Only the lines of the data holding the string "Vescimonas" need to be returned.
*** Opening STORED DATA ***
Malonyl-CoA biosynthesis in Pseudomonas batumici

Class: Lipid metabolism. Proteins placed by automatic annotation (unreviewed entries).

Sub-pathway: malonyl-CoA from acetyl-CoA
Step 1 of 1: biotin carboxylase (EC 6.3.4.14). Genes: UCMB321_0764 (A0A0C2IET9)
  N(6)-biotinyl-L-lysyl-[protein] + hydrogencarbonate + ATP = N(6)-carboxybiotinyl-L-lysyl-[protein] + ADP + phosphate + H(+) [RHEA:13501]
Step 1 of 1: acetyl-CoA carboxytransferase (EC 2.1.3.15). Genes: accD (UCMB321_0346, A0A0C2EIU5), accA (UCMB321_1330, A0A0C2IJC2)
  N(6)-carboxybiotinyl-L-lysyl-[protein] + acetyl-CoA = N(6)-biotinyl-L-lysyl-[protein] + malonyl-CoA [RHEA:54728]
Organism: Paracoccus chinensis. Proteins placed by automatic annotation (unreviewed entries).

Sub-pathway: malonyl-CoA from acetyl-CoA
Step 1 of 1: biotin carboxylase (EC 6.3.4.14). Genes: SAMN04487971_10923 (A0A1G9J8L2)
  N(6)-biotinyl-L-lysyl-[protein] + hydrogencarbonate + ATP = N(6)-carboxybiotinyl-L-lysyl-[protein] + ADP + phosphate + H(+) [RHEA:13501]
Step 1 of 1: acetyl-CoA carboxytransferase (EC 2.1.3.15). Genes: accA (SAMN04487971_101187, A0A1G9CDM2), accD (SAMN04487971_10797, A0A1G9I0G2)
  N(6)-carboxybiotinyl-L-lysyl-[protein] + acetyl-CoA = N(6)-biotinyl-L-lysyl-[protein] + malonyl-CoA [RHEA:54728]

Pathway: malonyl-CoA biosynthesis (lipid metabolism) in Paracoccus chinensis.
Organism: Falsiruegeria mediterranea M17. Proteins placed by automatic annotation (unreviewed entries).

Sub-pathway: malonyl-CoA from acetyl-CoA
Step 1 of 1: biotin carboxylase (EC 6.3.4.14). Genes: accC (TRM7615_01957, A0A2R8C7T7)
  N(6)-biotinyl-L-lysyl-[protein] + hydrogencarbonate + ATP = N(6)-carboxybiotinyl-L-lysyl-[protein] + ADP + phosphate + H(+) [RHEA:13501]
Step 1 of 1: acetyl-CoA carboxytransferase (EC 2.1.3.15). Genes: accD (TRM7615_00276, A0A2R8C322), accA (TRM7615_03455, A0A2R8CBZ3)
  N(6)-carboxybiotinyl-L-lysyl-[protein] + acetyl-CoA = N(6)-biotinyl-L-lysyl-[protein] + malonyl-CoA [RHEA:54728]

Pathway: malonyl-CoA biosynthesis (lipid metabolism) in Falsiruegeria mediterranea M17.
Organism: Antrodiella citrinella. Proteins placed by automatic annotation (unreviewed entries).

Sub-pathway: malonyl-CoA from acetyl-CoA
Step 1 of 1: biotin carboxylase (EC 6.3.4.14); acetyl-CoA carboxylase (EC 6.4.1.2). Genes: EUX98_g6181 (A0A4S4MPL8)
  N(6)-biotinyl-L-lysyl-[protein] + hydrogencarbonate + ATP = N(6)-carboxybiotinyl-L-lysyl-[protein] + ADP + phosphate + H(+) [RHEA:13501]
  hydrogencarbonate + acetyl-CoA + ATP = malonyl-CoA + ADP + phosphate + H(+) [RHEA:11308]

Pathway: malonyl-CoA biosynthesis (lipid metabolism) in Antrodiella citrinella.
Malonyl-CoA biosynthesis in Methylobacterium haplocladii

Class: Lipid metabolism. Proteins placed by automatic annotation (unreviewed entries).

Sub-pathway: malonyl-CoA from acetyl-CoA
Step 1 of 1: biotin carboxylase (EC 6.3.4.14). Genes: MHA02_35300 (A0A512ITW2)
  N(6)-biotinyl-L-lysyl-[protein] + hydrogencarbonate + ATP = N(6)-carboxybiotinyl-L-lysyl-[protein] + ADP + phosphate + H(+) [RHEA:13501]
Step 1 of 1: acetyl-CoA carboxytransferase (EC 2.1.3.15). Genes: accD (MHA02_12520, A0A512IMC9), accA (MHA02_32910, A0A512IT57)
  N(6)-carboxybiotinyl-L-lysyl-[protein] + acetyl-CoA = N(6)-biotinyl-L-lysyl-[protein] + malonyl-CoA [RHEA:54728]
*** Closing STORED DATA ***
*** Opening STORED DATA ***
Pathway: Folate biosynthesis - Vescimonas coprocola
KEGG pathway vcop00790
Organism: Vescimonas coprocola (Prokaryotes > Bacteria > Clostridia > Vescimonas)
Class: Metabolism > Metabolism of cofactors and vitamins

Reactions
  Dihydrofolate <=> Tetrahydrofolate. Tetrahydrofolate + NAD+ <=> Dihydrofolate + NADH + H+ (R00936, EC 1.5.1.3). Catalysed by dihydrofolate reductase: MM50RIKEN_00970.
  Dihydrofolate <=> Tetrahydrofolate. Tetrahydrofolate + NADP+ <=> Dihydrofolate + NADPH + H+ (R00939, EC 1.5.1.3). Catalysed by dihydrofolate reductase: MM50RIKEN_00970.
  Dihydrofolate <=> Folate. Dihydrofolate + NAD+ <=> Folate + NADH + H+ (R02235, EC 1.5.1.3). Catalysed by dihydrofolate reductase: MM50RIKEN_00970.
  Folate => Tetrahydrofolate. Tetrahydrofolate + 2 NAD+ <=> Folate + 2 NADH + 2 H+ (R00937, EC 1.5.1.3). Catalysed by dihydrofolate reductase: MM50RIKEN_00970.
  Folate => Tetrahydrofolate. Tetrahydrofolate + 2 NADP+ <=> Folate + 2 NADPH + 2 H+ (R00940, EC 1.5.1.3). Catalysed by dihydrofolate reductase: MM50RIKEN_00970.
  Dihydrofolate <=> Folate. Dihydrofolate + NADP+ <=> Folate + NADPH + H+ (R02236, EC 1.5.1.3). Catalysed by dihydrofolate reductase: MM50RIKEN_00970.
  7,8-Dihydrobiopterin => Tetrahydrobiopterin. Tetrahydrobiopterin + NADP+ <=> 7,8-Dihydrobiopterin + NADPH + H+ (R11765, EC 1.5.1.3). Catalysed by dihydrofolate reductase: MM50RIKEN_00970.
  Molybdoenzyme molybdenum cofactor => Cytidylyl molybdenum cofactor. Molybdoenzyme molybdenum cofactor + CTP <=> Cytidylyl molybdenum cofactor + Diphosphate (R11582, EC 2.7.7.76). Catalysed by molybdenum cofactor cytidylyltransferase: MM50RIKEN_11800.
*** Closing STORED DATA ***
▶ [ANSWER AREA]
Pathway: Folate biosynthesis - Vescimonas coprocola
Organism: Vescimonas coprocola (Prokaryotes > Bacteria > Clostridia > Vescimonas)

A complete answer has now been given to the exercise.